Rechtliche Beurteilung
Aus den Entscheidungsgründen:
Unter dem Gesichtspunkte der unrichtigen rechtlichen Beurteilung verweist der Beklagte darauf, daß der Kläger die mit dem Schreiben vom 27. September 1947 angebotene Sicherungsübereignung infolge des Vorbehaltes nicht angenommen habe und daß die nachträgliche Änderung des Schlosses durch den Kläger daher eine einseitige Handlung sei. Der Kläger habe den Wilhelm K. später sogar aufgefordert, die Arbeit in der Werkstätte wieder aufzunehmen. In dem am 14. Oktober 1947 verfaßten Entwurf sei die Sicherungsübereignung nicht erwähnt worden. Der Beklagte läßt hiebei außer acht, daß das Berufungsgericht festgestellt hat, daß sich der Vorbehalt des Klägers nur darauf bezog, daß er seine Forderung durch die übergebenen Fahrnisse noch nicht als hinreichend gedeckt ansehe. Die auf Grund des ergänzten Beweisverfahrens vorgenommenen Feststellungen des Willens der Parteien bei Abschluß des Vertrages sind tatsächlicher Art und können in dritter Instanz nicht angegriffen werden. Bei der Verfassung des Vertragsentwurfes vom 14. Oktober 1947 war von einer Aufhebung der Sicherungsübereignung keine Rede. Der Kläger hat vielmehr durch seinen Anwalt mit Schreiben vom 29. Oktober 1947 dem Wilhelm K. die Geltendmachung der vereinbarten Sicherheit angedroht. Wenn aber der Kläger die ihm angebotene Sicherheit trotz des von ihm gemachten Vorbehaltes in einer dem Wilhelm K. erkennbaren Weise angenommen hat, so hätte es eines besonderen Aktes bedurft, um die Sicherheit wieder aufzuheben. Die Sicherungsübereignung muß mit Rücksicht auf die Konkurs- und Ausgleichsordnung (§ 10) als ein genügender Rechtstitel für die Übertragung des Eigentumsrechtes angesehen werden. Sie kann wirksam durch eine Gewahrsamsänderung, nicht aber durch Erklärung, vollzogen werden. Unter dieser Voraussetzung kann sie auch die Grundlage einer Entwährungsklage bilden (Neumann, Kommentar zur EO. I, S. 183). Bei einer Gesamtsache, wie sie die Werkstätteneinrichtung darstellt, ist die Übergabe durch Zeichen zulässig (§ 427 ABGB.). Der Inhalt versperrter Behältnisse wird durch die Ausfolgung des Schlüssels übergeben. Der Kläger hat von der Werkstätteneinrichtung durch die Übernahme der Schlüssel und die Änderung des Schlosses Besitz ergriffen.

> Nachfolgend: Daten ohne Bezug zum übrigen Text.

Pathway: Virion - Ebolavirus, Lyssavirus and Morbillivirus - Meriones unguiculatus (Mongolian gerbil)
KEGG pathway mun03265
Organism: Meriones unguiculatus (Mongolian gerbil) (Eukaryotes > Animals > Mammals > Rodents)
Class: Genetic Information Processing > Information processing in viruses

Genes:
- Ngfr (110551211): tumor necrosis factor receptor superfamily member 16 [K02583]
- 110551849: membrane cofactor protein-like [K04007]
- Cd46 (110563675): membrane cofactor protein isoform X1 [K04007]
- Chrna1 (110556276): nicotinic acetylcholine receptor alpha-1 [K04803]
- Ncam1 (110555358): neural cell adhesion molecule 1 isoform X1 [K06491]
- Ncam2 (110560435): neural cell adhesion molecule 2 isoform X1 [K06491]
- Nectin4 (110554419): nectin-4 isoform X1 [K06593]
- 110540746: C-type lectin domain family 10 member A-like [K10063]
- Asgr1 (110555098): asialoglycoprotein receptor 1 [K10063]
- Npc1 (110553473): NPC intracellular cholesterol transporter 1 [K12385]
- Fcgr2b (110554428): low affinity immunoglobulin gamma Fc region receptor II-b isoform X2 [K12560]
Organism: Elaeis guineensis
Source: MapMan bin assignment (PLAZA 5.0)

Genes assigned to this bin (2):
- p5.00_sc00276_p0009
- p5.00_sc00060_p0069

MapMan bin: Cytoskeleton organisation > cytoskeleton-plasma membrane-cell wall interface > microtubule - plasma membrane linkage regulator (IQD13)
Identifier: 20.6.2
Parent terms: is a Cytoskeleton organisation > cytoskeleton-plasma membrane-cell wall interface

Es ergibt sich noch die Frage, ob durch die am 14. Oktober 1947 anläßlich der Neufassung des Gesellschaftsvertrages getroffenen Vereinbarungen das dem Kläger eingeräumte Sicherungseigentum aufgelassen wurde. Wenn in diesem Vertrage davon die Rede ist, daß Wilhelm K. die Werkstätteneinrichtung in die zu errichtende Gesellschaft einbringt, so ist damit noch nicht zum Ausdruck gebracht, daß der Kläger das ihm eingeräumte Sicherungseigentum aufgebe. Durch die Einräumung des Sicherungseigentums wurde der Kläger lediglich mit der persönlich wirkenden Beschränkung Eigentümer, von der Eigentumsbefugnis nur zur Sicherung, seiner Forderung Gebrauch zu machen. Im Verhältnis zwischen Wilhelm K. und dem Kläger blieb der über das Sicherungseigentum hinausgehende Gebrauch des Eigentums dem Wilhelm K. vorbehalten. Diese Gebrauchsrechte konnte Wilhelm K. in die Gesellschaft einbringen. Der Bestand eines Sicherungseigentums des Klägers an den Gegenständen der Werkstätteneinrichtung war daher mit den Bestimmungen des Gesellschaftsvertrages vereinbar. Da bei den Besprechungen vom 14. Oktober 1947 von einer Rückgängigmachung der Sicherheiten nichts gesprochen wurde, ist das dem Kläger eingeräumte Sicherungseigentum noch wirksam. Der Revision war daher der Erfolg zu versagen.